La Tunisie n’a pas encore réalisé tout le potentiel de ses relations avec la Chine. Malgré ses promesses de flexibilité et de non-ingérence, Pékin n’a pas été épargné par les défis à relever pour mener à bien ses activités dans le pays. Le partenariat qui en résulte est insuffisant, même en comparaison avec les voisins de la Tunisie, qui ont connu des niveaux plus élevés d’investissement et de commerce chinois. En particulier, l’Algérie, qui offre les hydrocarbures dont la Chine a besoin et partage une certaine proximité idéologique, a renforcé ses relations bilatérales au fil des ans et a conclu un partenariat stratégique global avec Pékin en 2014. La Chine a également lancé des projets d’investissement massifs au Maroc, tels que le développement de la Cité technologique de Tanger, qui devrait accueillir 200 entreprises chinoises d’ici 2027. Les seuls secteurs où les efforts chinois en Tunisie dépassent ceux observés dans les autres pays du Maghreb sont les médias sociaux et la diplomatie publique, ce qui reflète les principaux obstacles structurels de la Tunisie. Même le président Saied, qui a adopté une rhétorique de plus en plus antioccidentale après son élection en 2019, a évité de faire de la Chine un élément important de sa politique étrangère obscure.

La Chine, prêteur en dernier ressort

En théorie, l’influence chinoise pourrait s’étendre rapidement si la Tunisie fait défaut sur sa dette publique ou s’effondre économiquement. Comme en témoignent certains pays d’Afrique subsaharienne, Pékin a parfois utilisé sa position de prêteur en dernier ressort pour gagner en influence au niveau local. Cependant, des études montrent que la plupart de ces renflouements massifs ont eu lieu dans des pays où la Chine est déjà fortement investie, ce qui n’est pas le cas de la Tunisie. En outre, Pékin a publiquement exhorté le gouvernement tunisien à travailler avec le FMI pour obtenir un prêt qui est en attente depuis octobre, ce qui suggère qu’il préfère ne pas agir en tant que prêteur d’urgence dans ce cas.

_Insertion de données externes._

Step 3. RXRA:PPARD binds FABP5:atRA
FABP5:atRA + RXRA:PPARD -> RXRA:PPARD:atRA:FABP5
Takes place in: nucleoplasm
In the nucleus, all-trans-retinoic acid (atRA), bounds to epidermal fatty acid-binding protein (FABP5), is transferred to the heterodimeric complex of retinoic acid receptor alpha RXRA) and peroxisome proliferator-activated receptor delta (PPARD). When bound to PPARD, atRA can significantly increase the expression of proteins involved in fatty acid oxidation and energy metabolism via its induction of PPARD (Wolf 2010, Amengual et al. 2012, Noy 2013).
Where:
  RXRA:PPARD = complex of PPARD, RXRA
  RXRA:PPARD:atRA:FABP5 = complex of FABP5:atRA, RXRA:PPARD
Evidence (PubMed): 20042001, 22871568, 23991366
Followed by: step 4

Step 4. FABP5 dissociates from RXRA:PPARD:atRA
RXRA:PPARD:atRA:FABP5 -> RXRA:PPARD:atRA + FABP5
Takes place in: nucleoplasm
In the nucleus, all-trans-retinoic acid (atRA), bounds to epidermal fatty acid-binding protein (FABP5), is transferred to the heterodimeric complex of retinoic acid receptor alpha RXRA) and peroxisome proliferator-activated receptor delta (PPARD). When bound to PPARD, atRA can significantly increase the expression of proteins involved in fatty acid oxidation and energy metabolism via its induction of PPARD (Wolf 2010, Amengual et al. 2012, Noy 2013).
Where:
  RXRA:PPARD:atRA = complex of RXRA:PPARD, atRA
Evidence (PubMed): 20042001, 22871568, 23991366
Leads on, in another pathway, to: CPT1A transfers PALM to CAR; CPT1B transfers PALM to CAR

Step 5. SUMO-CRABP2 binds atRA
atRA + SUMO-K102-CRABP2 -> SUMO-K102-CRABP2:atRA
Takes place in: cytosol
Cellular retinoic acid-binding protein 2 (CRABP2) is a cytosolic, lipid-binding protein thought to bind its natural ligand, all-trans-retinoic acid (atRA) and mediate its delivery to retinoic acid receptors (RARs) within the nucleus (Kleywegt et al. 1994). CRABP2 forms a beta-barrel structure within which a hydrophobic ligand can be accommodated. Once atRA binds to CRABP2, the resulting complex translocates to the nucleus (Budhu & Noy 2002). A ligand activated nuclear-localisation signal appears to be critical for nuclear localisation (Sessler & Noy 2005). Sumoylation of CRABPs is also essential for atRA-induced dissociation of CRABPs from the ER membrane. For CRABP2, the site K102 is sumoylated (Majumdar et al. 2011).
Where:
  SUMO-K102-CRABP2: with sumoylated lysine at 102
  SUMO-K102-CRABP2:atRA = complex of atRA, SUMO-K102-CRABP2
Evidence (PubMed): 15866176, 21998312, 11909957, 7704533
Follows, from another pathway: ALDHs oxidise atRAL to atRA
Followed by: step 6

Step 6. SUMO-CRABP2:atRA translocates from cytosol to nucleus
SUMO-K102-CRABP2:atRA [cytosol] -> SUMO-K102-CRABP2:atRA [nucleoplasm]
Cellular retinoic acid-binding protein 2 (CRABP2) is a cytosolic, lipid-binding protein thought to bind its natural ligand, all-trans-retinoic acid (atRA) and mediate its delivery to retinoic acid receptors (RARs) within the nucleus (Kleywegt et al. 1994). CRABP2 forms a beta-barrel structure within which a hydrophobic ligand can be accommodated. Once atRA binds to CRABP2, the resulting complex translocates to the nucleus (Budhu & Noy 2002). A ligand activated nuclear-localisation signal appears to be critical for nuclear localisation (Sessler & Noy 2005). Sumoylation of CRABPs is also essential for atRA-induced dissociation of CRABPs from the ER membrane. For CRABP2, the site K102 is sumoylated (Majumdar et al. 2011).
Evidence (PubMed): 15866176, 21998312, 11909957, 7704533
Followed by: step 7

Step 7. RAR:RXR binds SUMO-CRABP2:atRA
SUMO-K102-CRABP2:atRA + RAR:RXR -> SUMO-CRABP2:atRA:RAR:RXR
Takes place in: nucleoplasm
In the nucleus, cellular retinoic acid binding protein 2 (CRABP2), bound to all trans retinoic acid (atRA), directly binds to heterodimeric nuclear retinoic acid receptors (RAR:RXR) to form a complex through which atRA is channeled from the binding protein to RAR (Majumdar et al. 2011). The RAR:RXR heterodimer can be formed between any of three receptor isoforms for each; RARA, RARB, or RARG with RXRA, RXRB, or RXRG (Neiderreither and Dolle 2008). RARA requires sumoylation and phosphorylation for ligand binding and nuclear localisation (Zhu et al. 2009, Santos & Kim 2010).
RAR:RXR bind to their RA response elements (RARE, composed of tandem direct repeats of 5'-AGGTCA-3' spaced by either 2 bp or 5 bp (DR2, DR5) in response to their physiological ligand atRA, and regulate gene expression in various biological processes.
Where:
  RAR:RXR = any of RARA:RXRA, RARB:RXRB, RARG:RXRG
  RARA:RXRA = complex of p-S21-RXRA, SUMO2-K166,177,399-p-S219,269-RARA
  p-S21-RXRA: with O-phospho-L-serine at 21
  SUMO2-K166,177,399-p-S219,269-RARA: with sumoylated lysine at 166, sumoylated lysine at 171, sumoylated lysine at 399, O-phospho-L-serine at 219, O-phospho-L-serine at 369
  RARB:RXRB = complex of RXRB, RARB
  RARG:RXRG = complex of RXRG, RARG
  SUMO-CRABP2:atRA:RAR:RXR = complex of SUMO-K102-CRABP2:atRA, RAR:RXR
Evidence (PubMed): 21998312, 19850744, 18542081, 20215566
Followed by: step 8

Les États-Unis sont un partenaire de longue date de la Tunisie et peuvent donc contribuer à son développement en continuant à se concentrer sur le rétablissement de la démocratie et de la stabilité économique à long terme, estime le groupe de réflexion. Comme le montre l’offre 5G d’Ericsson, l’un des meilleurs moyens pour les États-Unis et l’Europe de concurrencer la Chine est d’offrir des alternatives dans les secteurs où les incursions de Pékin sont les plus problématiques. Dans d’autres cas, les acteurs occidentaux devraient essayer de compléter les investissements chinois et se concentrer sur des secteurs dans lesquels ils sont plus compétitifs, comme le secteur des services.